Tuesday, February 02, 2010

HRW slams Jordan - but avoids slamming the Arab world

Human Rights Watch just wrote a report slamming Jordan for arbitrarily revoking the citizenship of a few thousand Palestinian Arabs. I had covered the phenomenon here as well as Jordan's absurd defense of the practice.

What is interesting is HRW's legal arguments against Jordan's actions. After the organization goes into detail on the right to nationality, it adds this paragraph:

Prevention of statelessness

In addition to the prohibition on arbitrary deprivation of nationality, the 1961 Convention on the Reduction of Statelessness provides additional guidance on situations in which nationality must not be withdrawn: states must not "deprive a person of his nationality if such deprivation would render him stateless."[28] To the contrary, article 1 of the convention stipulates that a state "shall grant its nationality to a person born in its territory who would otherwise be stateless."[29] The convention also declares that states must not "deprive any person or group of persons of their nationality on racial, ethnic, religious or political grounds" and that a "transfer of territory shall include provisions designed to ensure that no person shall become stateless as a result of the transfer."[30] Jordan has not yet acceded to this convention. It is, however, a party to the Convention on the Rights of the Child, which requires it to "respect the right of the child to preserve his or her identity, including nationality."[31]
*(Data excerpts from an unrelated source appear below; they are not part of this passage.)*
Cardiolipin Biosynthesis CL(18:0/18:0/18:3(9Z,12Z,15Z)/22:0) (SMP0081280, PW082296)

Organism: Arabidopsis thaliana
Category: Metabolic

Description
Cardiolipin (CL) is an important component of the inner mitochondrial membrane, and it is essential for the optimal function of numerous enzymes that are involved in mitochondrial energy metabolism (Wikipedia). Cardiolipin biosynthesis occurs mainly in the mitochondria. All membrane-localized enzymes are coloured dark green in the image. First, dihydroxyacetone phosphate (or glycerone phosphate) from glycolysis is used by the chloroplastic enzyme glycerol-3-phosphate dehydrogenase [NAD(+)] to synthesize sn-glycerol 3-phosphate. Second, the mitochondrial enzyme glycerol-3-phosphate acyltransferase esterifies an acyl-group to the sn-1 position of sn-glycerol 3-phosphate to form 1-acyl-sn-glycerol 3-phosphate (lysophosphatidic acid or LPA). Third, the enzyme 1-acyl-sn-glycerol-3-phosphate acyltransferase converts LPA into phosphatidic acid (PA or 1,2-diacyl-sn-glycerol 3-phosphate) by esterifying an acyl-group to the sn-2 position of the glycerol backbone. PA is then transferred to the inner mitochondrial membrane to continue cardiolipin synthesis. Fourth, magnesium-dependent phosphatidate cytidylyltransferase catalyzes the conversion of PA into CDP-diacylglycerol. Fifth, CDP-diacylglycerol--glycerol-3-phosphate 3-phosphatidyltransferase synthesizes phosphatidylglycerophosphate (PGP). Sixth, phosphatidylglycerophosphatase and protein-tyrosine phosphatase dephosphorylates PGP to form phosphatidylglycerol (PG). Last, cardiolipin synthase catalyzes the synthesis of cardiolipin by transferring a phosphatidyl group from a second CDP-diacylglycerol to PG. It requires a divalent metal cation cofactor.

Proteins
Cardiolipin synthase (CMP-forming), mitochondrial (CLS, Q93YW7); Phosphatidate cytidylyltransferase 1 (CDS1, O04928); 1-acyl-sn-glycerol-3-phosphate acyltransferase 3 (LPAT3, Q9SYC8); Putative dual specificity protein phosphatase DSP8 (AT2G35680, Q9ZQP1); glycerol-3-phosphate acyltransferase 1 (GPAT1, Q9SHJ5); CDP-diacylglycerol--glycerol-3-phosphate 3-phosphatidyltransferase 1, chloroplastic (PGP1, O80952); Glycerol-3-phosphate dehydrogenase [NAD(+)] 1, chloroplastic (DHAPRD, Q9SCX9)

Metabolites
CDP-DG(18:0/18:0); CDP-DG(18:3(9Z,12Z,15Z)/22:0); CL(18:0/18:0/18:3(9Z,12Z,15Z)/22:0); Coenzyme A; Cytidine monophosphate; Cytidine triphosphate; Dihydroxyacetone phosphate; Glycerol 3-phosphate; Hydrogen Ion; LPA(18:0/0:0); NAD; NADH; PA(18:0/18:0); PG(18:0/18:0); PGP(18:0/18:0); Phosphate; Pyrophosphate; Stearoyl-CoA; Water

Reactions and transport
1. NADH + Dihydroxyacetone phosphate + Hydrogen Ion => NAD + Glycerol 3-phosphate; catalyst: Glycerol-3-phosphate dehydrogenase [NAD(+)], chloroplastic (DHAPRD)
2. Stearoyl-CoA + Glycerol 3-phosphate => Coenzyme A + LPA(18:0/0:0); catalyst: glycerol-3-phosphate acyltransferase 1 (GPAT1)
3. Stearoyl-CoA + LPA(18:0/0:0) => Coenzyme A + PA(18:0/18:0); catalyst: 1-acyl-sn-glycerol-3-phosphate acyltransferase 3 (LPAT3)
4. Transport: PA(18:0/18:0) [Mitochondrial Outer Membrane] => PA(18:0/18:0) [Mitochondrial Inner Membrane]
5. Cytidine triphosphate + PA(18:0/18:0) => Pyrophosphate + CDP-DG(18:0/18:0); catalyst: Phosphatidate cytidylyltransferase 1 (CDS1); EC 2.7.7.41
6. CDP-DG(18:0/18:0) + Glycerol 3-phosphate => Cytidine monophosphate + PGP(18:0/18:0); catalyst: CDP-diacylglycerol--glycerol-3-phosphate 3-phosphatidyltransferase 1, chloroplastic (PGP1); EC 2.7.8.5
7. Water + PGP(18:0/18:0) => PG(18:0/18:0) + Phosphate; catalyst: Putative dual specificity protein phosphatase DSP8 (AT2G35680)
8. CDP-DG(18:3(9Z,12Z,15Z)/22:0) + PG(18:0/18:0) => Cytidine monophosphate + CL(18:0/18:0/18:3(9Z,12Z,15Z)/22:0); catalyst: Cardiolipin synthase (CMP-forming), mitochondrial (CLS)

Linked pathways
Glycolysis via Dihydroxyacetone phosphate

Jordanians of Palestinian origin whose nationality is withdrawn become stateless because, under international law, Palestine in 2009 is not a state and has not been one at any time since Jordan's independence.[32]

While it is true that HRW's legal arguments are a bit of a stretch - as they mention, Jordan never accepted the Convention on the Reduction of Statelessness and indeed most nations did not, including the US (Israel did) - nevertheless it is interesting that HRW is using it as a basis for an argument that what Jordan is doing is wrong.

Because by that very same argument, every Arab country is equally wrong by refusing to grant citizenship to people of Palestinian origin born in their countries - who now number in the millions. Not only is the Convention on the Reduction of Statelessness being violated, but also the Convention on the Rights of the Child, which states:
Article 7

1. The child shall be registered immediately after birth and shall have the right from birth to a name, the right to acquire a nationality and. as far as possible, the right to know and be cared for by his or her parents.

2. States Parties shall ensure the implementation of these rights in accordance with their national law and their obligations under the relevant international instruments in this field, in particular where the child would otherwise be stateless.

Article 8

1. States Parties undertake to respect the right of the child to preserve his or her identity, including nationality, name and family relations as recognized by law without unlawful interference.

As HRW notes earlier, "Palestine" is not a nation that is recognized under international law, which means that between the two conventions, every Arab nation is violating international law by refusing to allow children of Palestinian Arab origin to become citizens. (Even if you expand the definition of "nationality" and "identity" to include Palestinian Arabs, keeping children stateless is proscribed in this Convention.) Practically every nation on the planet has ratified the Convention on the Rights of the Child. (Somalia and the US are the only exceptions, UNICEF explains why here.)

Human Rights Watch is not afraid to take on Jordan in defense of Palestinian Arab rights to a nationality. Do they have the guts to take on the entire Arab world - including the Palestinian Arab leadership who oppose the naturalization of their own people in other countries, against their will?

The legal and moral arguments are identical. But it is a lot less politically correct.